Die schlampige Zahl Pi
Einer der prominentesten Vertreter der KI-Forschung ist davon überzeugt, dass der technische Fortschritt künstliche Superintelligenzen hervorbringen werde, die dann die gesamte Milchstraße bevölkern und uns Menschen weit überlegen sein würden. Für unsere Spezies würden sie sich weniger interessieren als füreinander, Menschen hätten sich als bis dato intelligenteste Lebewesen schließlich auch immer nur mit sich selbst und nicht zum Beispiel mit den Tieren beschäftigt.

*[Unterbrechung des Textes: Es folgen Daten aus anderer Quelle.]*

Column: mmc4.xlsx-8-G2341R_Comparisons-Unnamed_1
Caption: Supplemental Table S3
Genes (1294): AACS, AARS1, AARS2, ABCB1, ABCD3, ABCE1, ABCF1, ABCF3, ACAA2, ACACA, ACAD9, ACADVL, ACAT1, ACAT2, ACBD3, ACLY, ACO2, ACOT7, ACP1, ACSL3, ACTA2, ACTB, ACTN1, ACTN4, ACTR1A, ACTR2, ACTR3, ADAMTS1, ADRM1, ADSL, ADSS2, AFG3L2, AGPAT1, AGPS, AHCY, AHCYL1, AHSA1, AHSG, AIFM1, AIMP1, AK1, AK6, AKAP12, AKT2, ALB, ALDH16A1, ALDH18A1, ALDH1A2, ALDH1B1, ALDH9A1, ALDOA, ALOX12B, ALYREF, ANAPC7, ANKFY1, ANKHD1, ANKLE2, ANKRD17, ANKRD28, ANKRD52, ANP32A, ANP32B, ANXA1, ANXA11, ANXA2, ANXA3, ANXA4, ANXA5, ANXA6, ANXA7, AP1B1, AP1M1, AP3B1, APEX1, APMAP, APRT, ARCN1, ARF5, ARG1, ARGLU1, ARHGEF2, ARIH1, ARIH2, ARL2, ARL3, ARMC6, ARPC3, ARPC4, ASAH1, ASCC3, ASNS, ASPH, ATAD3A, ATAD3B, ATIC, ATP13A1, ATP1A1, ATP2A2, ATP2B1, ATP5F1A, ATP5F1B, ATP5F1C, ATP6V1A, ATP6V1B2, ATP6V1E1, ATXN10, ATXN2L, AUP1, AZGP1, BAG2, BAG3, BCAP31, BCAT1, BLM, BMP1, BOLA2, BPNT1, BRAT1, BRI3BP, BSG, BTF3, BUB3, BYSL, BZW1, C1QBP, CA2, CACYBP, CAD, CALD1, CALM1, CALR, CALU, CAMK1D, CAMSAP3, CAND1, CANX, CAP1, CAP2, CAPN1, CAPN2, CAPRIN1, CAPZA1, CAPZB, CARM1, CASP14, CASP3, CAST, CAT, CBR1, CBS, CBX3, CC2D1A, CCAR2, CCDC124, CCDC47, CCDC6, CCT2, CCT3, CCT4, CCT5, CCT6A, CCT7, CCT8, CD2BP2, CDC123, CDC34, CDC37, CDC42BPB, CDK1, CDK2, CDK6, CDKN2A, CFL1, CHCHD3, CHD1L, CHD4, CHID1, CIAO1, CIAPIN1, CKAP4, CKAP5, CKB, CKMT1A, CLASP2, CLCC1, CLIC1, CLNS1A, CLPX, CLTA, CLTC, CLU, CLUH, CMPK1, CNBP, CNDP2, CNOT1, CNP, COCH, COLGALT1, COPA, COPB1, COPB2, COPE, COPG1, COPG2, COPRS, COPS2, COPS3, COPS4, COPS5, COPS6, COPS7A, COPS8, CORO1C, COX4I1, COX5A, CPNE1, CPNE3, CPOX, CPSF2, CRELD2, CRLF3, CROCC, CRTAP, CS, CSDE1, CSE1L, CSNK2A2, CTBP2, CTPS1, CTSD, CTSZ, CTTN, CUL1, CUL2, CUL3, CUL4B, CUL5, CYB5R3, CYFIP1, DARS1, DARS2, DBN1, DBNL, DCAF7, DCD, DCTN1, DCTN2, DCTPP1, DCUN1D5, DCXR, DDB1, DDOST, DDT, DDX1, DDX17, DDX19B, DDX21, DDX23, DDX39A, DDX39B, DDX3X, DDX42, DDX46, DDX5, DDX6, DEK, DENR, DERA, DHCR24, DHCR7, DHRS7B, DHX15, DHX30, DHX9, DIAPH1, DICER1, DIS3, DLD, DLGAP5, DLST, DNAJA1, DNAJA2, DNAJB1, DNAJB11, DNAJB12, DNAJC10, DNAJC2, DNAJC3, DNAJC7, DNAJC9, DNM1L, DNM2, DNMT1, DOCK11, DOCK4, DOCK7, DPM1, DPP9, DPYSL2, DRG1, DSC1, DSC2, DSG1, DSP, DTYMK, DUT, DYNC1H1, DYNC1I2, EBNA1BP2, ECD, ECH1, ECHS1, ECM1, ECPAS, EDC4, EDEM3, EEA1, EEF1A1, EEF1D, EEF1G, EEF2, EEF2K, EFTUD2, EIF2B2, EIF2B5, EIF2S1, EIF2S2, EIF2S3, EIF3A, EIF3B, EIF3C, EIF3CL, EIF3D, EIF3E, EIF3F, EIF3G, EIF3H, EIF3I, EIF3K, EIF3L, EIF3M, EIF4A1, EIF4A3, EIF4B, EIF4G1, EIF4G3, EIF4H, EIF5, EIF5A, EIF6, ELAC2, ELAVL1, ELMO2, ELP1, EMC1, EMC2, EMC3, EMC4, EMD, EML4, ENAH, ENO1, EPB41L3, EPPK1, EPRS1, ERO1A, ERO1B, ERP29, ERP44, ESYT1, ESYT2, ETFB, EXOC1, EXOC3, EXOC4, EXOC8, EZR, FABP5, FAF1, FAF2, FAM120B, FANCI, FARSA, FARSB, FASN, FBXO22, FDFT1, FDXR, FEN1, FERMT2, FH, FKBP10, FKBP3, FKBP4, FKBP8, FKBP9, FLG2, FLII, FLNA, FLNB, FLOT1, FLOT2, FOXRED2, FSCN1, FUBP1, FUCA2, FXR2, G3BP1, G6PD, GALK1, GANAB, GAPDH, GAPVD1, GART, GBF1, GCN1, GDI2, GEMIN4, GEMIN5, GEMIN6, GEMIN8, GFPT1, GGCT, GGH, GIGYF2, GK, GLA, GLMN, GLRX3, GLUD1, GMDS, GMPS, GNA11, GNAI3, GNAS, GNL1, GOLGA2, GOPC, GOT2, GPD2, GPHN, GPI, GPKOW, GPS1, GSN, GSPT1, GSPT2, GSTM3, GSTP1, GTF2I, GTF3C4, GTPBP1, GUSB, H2AX, H2BC12, H2BC26, H3C1, H4C1, HACD3, HADH, HADHA, HADHB, HARS1, HAT1, HAUS1, HAUS5, HAUS6, HBS1L, HDAC1, HDAC2, HDGF, HDGFL2, HDLBP, HECTD1, HEXA, HEXB, HEXIM1, HGH1, HK1, HK2, HLA-A, HLA-C, HNRNPA1, HNRNPA2B1, HNRNPA3, HNRNPAB, HNRNPC, HNRNPD, HNRNPDL, HNRNPF, HNRNPH1, HNRNPK, HNRNPL, HNRNPM, HNRNPR, HNRNPU, HPRT1, HRNR, HSD17B10, HSD17B4, HSDL1, HSDL2, HSP90AA1, HSP90AB1, HSP90B1, HSPA14, HSPA1A, HSPA2, HSPA4, HSPA4L, HSPA5, HSPA8, HSPA9, HSPD1, HSPH1, HTATSF1, HUWE1, HYOU1, IARS1, IARS2, IDE, IDH1, IDH2, IDH3A, IGF2BP1, IGF2BP3, ILKAP, IMMT, IMPDH1, IMPDH2, INF2, INTS4, IPO4, IPO5, IPO7, IPO8, IPO9, IQGAP1, IRS4, ISYNA1, ITPR3, IVD, JMJD6, JUP, KARS1, KATNA1, KHSRP, KIF11, KIF2A, KIF2C, KIF4A, KIF5B, KIFBP, KLC1, KLC2, KLC4, KNTC1, KPNA2, KPNA6, KPNB1, KPRP, KRT1, KRT13, KRT14, KRT16, KRT17, KRT18, KRT23, KRT31, KRT33B, KRT35, KRT36, KRT5, KRT6A, KRT6B, KRT6C, KRT73, KRT77, KRT78, KRT80, KRT83, KRT9, KTN1, LAMB1, LAMB3, LAMC1, LANCL1, LAP3, LARP4B, LARP7, LARS1, LBR, LCP1, LDHA, LDHB, LETM1, LGALS3BP, LIG3, LLGL1, LMAN1, LMNA, LMNB1, LMNB2, LNPEP, LONP1, LPCAT1, LRBA, LRPPRC, LRRC40, LRRC47, LRRFIP1, LSG1, LSM14A, LSR, LTA4H, LUC7L, LUC7L2, LUC7L3, LYZ, MACF1, MAD2L1, MAGED2, MAGT1, MAOA, MAP1B, MAP4, MAP7, MAPK3, MAT2A, MATR3, MCCC2, MCM2, MCM3, MCM4, MCM5, MCM6, MCM7, MCMBP, MDH1, MDH2, MDN1, ME2, MED23, MESD, MFN2, MIA3, MLEC, MMS19, MOGS, MRE11, MRI1, MRPL18, MRPL43, MRPL44, MRPS2, MRPS26, MRPS6, MSH2, MSH3, MSH6, MSN, MTA1, MTA2, MTAP, MTHFD1, MTHFD1L, MTHFD2, MTOR, MYH10, MYH9, MYL12B, MYL6, MYO1B, MYO1C, MYO5A, MYO5B, MYO6, NAA10, NAA15, NAA16, NACA, NAMPT, NAP1L1, NARS1, NASP, NCAPD2, NCAPG, NCAPH, NCAPH2, NCDN, NCKAP1, NCLN, NDUFS1, NDUFS2, NDUFS3, NEK9, NELFE, NEMP1, NEU1, NHLRC2, NIBAN1, NID1, NNT, NOMO2, NONO, NOP56, NPEPPS, NPM1, NSF, NSFL1C, NSUN2, NSUN4, NT5C2, NUCLEOLIN, NUDC, NUDT5, NUP133, NUP155, NUP210, NUP93, NXF1, OAT, ODR4, OGA, OGFR, OGT, OLA1, ORC2, OS9, OSBPL11, OSBPL1A, OSBPL8, OSGEP, OTULIN, P3H1, P3H3, P3H4, P4HA1, P4HA2, P4HB, PA2G4, PABPC1, PABPC4, PAICS, PAIP1, PANK4, PAPSS2, PARK7, PARP1, PBXIP1, PCBP1, PCBP2, PCK2, PCMT1, PCNA, PDCD2L, PDCD4, PDCD5, PDCD6IP, PDCL, PDHA1, PDHB, PDIA3, PDIA4, PDIA6, PDK3, PDXDC1, PEG10, PEPD, PFAS, PFDN1, PFDN2, PFKFB2, PFKFB3, PFKL, PFKM, PFKP, PFN2, PGAM5, PGD, PGK1, PGM3, PGRMC1, PHB1, PHB2, PHF5A, PHGDH, PIP4K2C, PIP5K1C, PITHD1, PITRM1, PKM, PKN2, PKP1, PLAA, PLBD2, PLD3, PLEKHA1, PLOD1, PLOD2, PLOD3, PLS3, PM20D2, PML, PMPCA, PMPCB, PNO1, PNP, POF1B, POGLUT2, POLA1, POLD1, POLR2B, POLR2E, POLR2H, POLRMT, POR, PPA1, PPAT, PPIA, PPIB, PPIL4, PPM1B, PPM1G, PPP1CA, PPP1R7, PPP2CB, PPP2R1A, PPP2R2A, PPP3CA, PPP4C, PPP5C, PPP6R3, PRDX1, PRDX2, PRDX3, PRDX4, PRDX6, PRKAA1, PRKACA, PRKAR1A, PRKCD, PRKCSH, PRKDC, PRKRA, PRMT1, PRMT5, PRPF31, PRPF6, PRPF8, PRPS1, PRPS2, PRPSAP1, PRPSAP2, PRRC2C, PSAT1, PSMA1, PSMA2, PSMA3, PSMA4, PSMA5, PSMA6, PSMA7, PSMB1, PSMB4, PSMB5, PSMB6, PSMB7, PSMC1, PSMC2, PSMC3, PSMC4, PSMC5, PSMC6, PSMD1, PSMD11, PSMD12, PSMD13, PSMD14, PSMD2, PSMD3, PSMD4, PSMD6, PSMD8, PSME2, PSME3, PSPC1, PTCD1, PTGES2, PTMA, PTPN1, PTPN11, PUF60, PUS1, PYGB, PYGL, QNG1, QSOX2, RAB10, RAB11B, RAB11FIP1, RAB13, RAB14, RAB18, RAB1A, RAB21, RAB35, RAB3GAP1, RAB3GAP2, RAB4A, RAB5B, RAB5C, RAB6A, RAB6B, RAB7A, RAB9A, RABEP1, RABL6, RAC2, RACK1, RAD23B, RAD50, RANBP2, RANBP3, RANGAP1, RAP2B, RARS1, RBBP4, RBBP7, RBM10, RBM12, RBM14, RBM17, RBM3, RBM39, RBMX, RCC2, RCN1, RCN2, RDH14, RFC2, RFC3, RFC4, RFC5, RHOA, RHOC, RHOG, RIOK1, RIOX1, RMDN3, RNF213, RNF40, RNH1, RNPEP, RO60, ROCK1, ROCK2, RPA1, RPL10, RPL13, RPL13A, RPL14, RPL15, RPL18, RPL18A, RPL19, RPL22, RPL23, RPL26, RPL27A, RPL3, RPL30, RPL31, RPL35A, RPL36, RPL36AL, RPL4, RPL5, RPL6, RPL7, RPL8, RPL9, RPN1, RPN2, RPS13, RPS14, RPS16, RPS18, RPS19, RPS2, RPS21, RPS25, RPS26, RPS27A, RPS28, RPS3, RPS3A, RPS4X, RPS5, RPS6, RPS7, RPS8, RPS9, RPSA, RRAGA, RRAS2, RRBP1, RRM1, RRM2, RRP1, RTCB, RUVBL1, RUVBL2, SAFB, SAFB2, SAMHD1, SAR1A, SAR1B, SARS2, SART3, SATB2, SBDS, SBF1, SCAMP3, SCFD1, SCRN1, SCYL2, SDF2, SDF2L1, SDF4, SDHA, SDHB, SEC11A, SEC22B, SEC23A, SEC23B, SEC23IP, SEC24C, SEC61A1, SEC63, SEL1L, SERBP1, SERPINB12, SERPINB6, SERPINH1, SET, SF3A2, SF3B1, SF3B2, SF3B3, SF3B6, SFN, SFPQ, SFXN1, SH3GL1, SH3GLB1, SHMT2, SHTN1, SIGMAR1, SIRT1, SKIC8, SKP1, SLAIN2, SLC1A5, SLC25A1, SLC25A11, SLC25A13, SLC25A20, SLC25A4, SLC25A5, SLC27A4, SLC30A7, SLC35B2, SLC4A1AP, SLFN11, SLK, SMARCA4, SMARCA5, SMARCC1, SMARCC2, SMC1A, SMC2, SMC3, SMC4, SMN1, SND1, SNRNP200, SNRNP40, SNRNP70, SNRPA1, SORD, SPAG9, SPTAN1, SPTBN1, SPTBN2, SPTLC1, SPTLC2, SRC, SRM, SRP68, SRP72, SRP9, SRPK1, SRRT, SRSF1, SRSF2, SRSF3, SRSF5, SRSF6, SSB, SSR4, SSRP1, SSU72, STAT1, STAT3, STIP1, STK24, STK38, STK38L, STMN1, STOM, STOML2, STRAP, STRN, STT3A, STT3B, STUB1, STXBP2, SUB1, SUCLG2, SULT1A3, SUMF2, SUPT16H, SUPT5H, SURF6, SYNCRIP, SYNGR2, TAB1, TACC3, TAGLN2, TARDBP, TARS1, TARS2, TBC1D15, TBCA, TBCB, TBL2, TCERG1, TCP1, TECR, TES, TFAM, TFG, TFRC, TG, TGM1, TGM3, THBS1, THEM6, THOC6, THOP1, THRAP3, TIMM44, TIMM50, TJP2, TKFC, TKT, TLN1, TMED9, TMOD3, TMPO, TMX1, TMX2, TNPO1, TOMM40, TOMM70, TOR1A, TOR1B, TPI1, TPM1, TPM3, TPM4, TRAP1, TRAPPC3, TRIM21, TRIM25, TRIM28, TRIP11, TRIP13, TRMT1, TRMT112, TRMT1L, TSFM, TSLIG3B, TSN, TSNAX, TSR1, TTC1, TTC27, TTC4, TTK, TTLL12, TUBA1B, TUBA1C, TUBA4A, TUBB, TUBB2A, TUBB3, TUBB4A, TUBB4B, TUBB6, TUBG1, TUBGCP2, TUFM, TWF1, TXLNA, TXLNG, TXN, TXNDC5, TYMS, TYSND1, U2AF1, UBA1, UBA2, UBA3, UBA6, UBE2M, UBE2O, UBE2Q1, UBE2R2, UBE4B, UBR4, UBXN1, UCK2, UFL1, UGDH, UGGT1, UGGT2, UHRF1, UMPS, UNC45A, UPF1, UQCRC1, UQCRC2, UQCRFS1, URGCP, USO1, USP11, USP14, USP15, USP5, USP9X, VARS1, VBP1, VCL, VCP, VDAC1, VDAC2, VIM, VPS26A, VPS26B, VPS35, VPS51, WARS1, WASF2, WDR1, WDR18, WDR26, WDR77, XPO1, XPO5, XPO7, XPOT, XRCC5, XRCC6, YARS1, YARS2, YBX1, YBX3, YPEL5, YTHDC2, YWHAB, YWHAE, YWHAG, YWHAH, YWHAQ, YWHAZ, ZC3H15, ZC3HAV1, ZNF598, ZNF622, ZRANB2, ZW10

Seine Aufgabe bei diesem Prozess sieht der Forscher darin, diesen Superintelligenzen den entscheidenden Entwicklungsschub zu geben, quasi ihr Geburtshelfer zu sein. Danach könne er sich zur Ruhe setzen. Aber was bedeutet das für die Menschheit? Wird Künstliche Intelligenz eine die Menschen vernichtende Weltherrschaft übernehmen? Oder wird sie uns ins technologische Elysium führen, in eine Zeit ohne Armut, Verkehrstote, Hunger, Krieg oder Klimakatastrophen?
Wohin geht der Mensch? In Konstantin Küsperts Stück «fort schreiten» hat die Menschheit trotz zivilisatorischer Erfolge, technologischer Errungenschaften und unermüdlichen Forschungsdrangs auf ganzer Linie versagt. Der Planet droht, von Menschen verschuldet, ...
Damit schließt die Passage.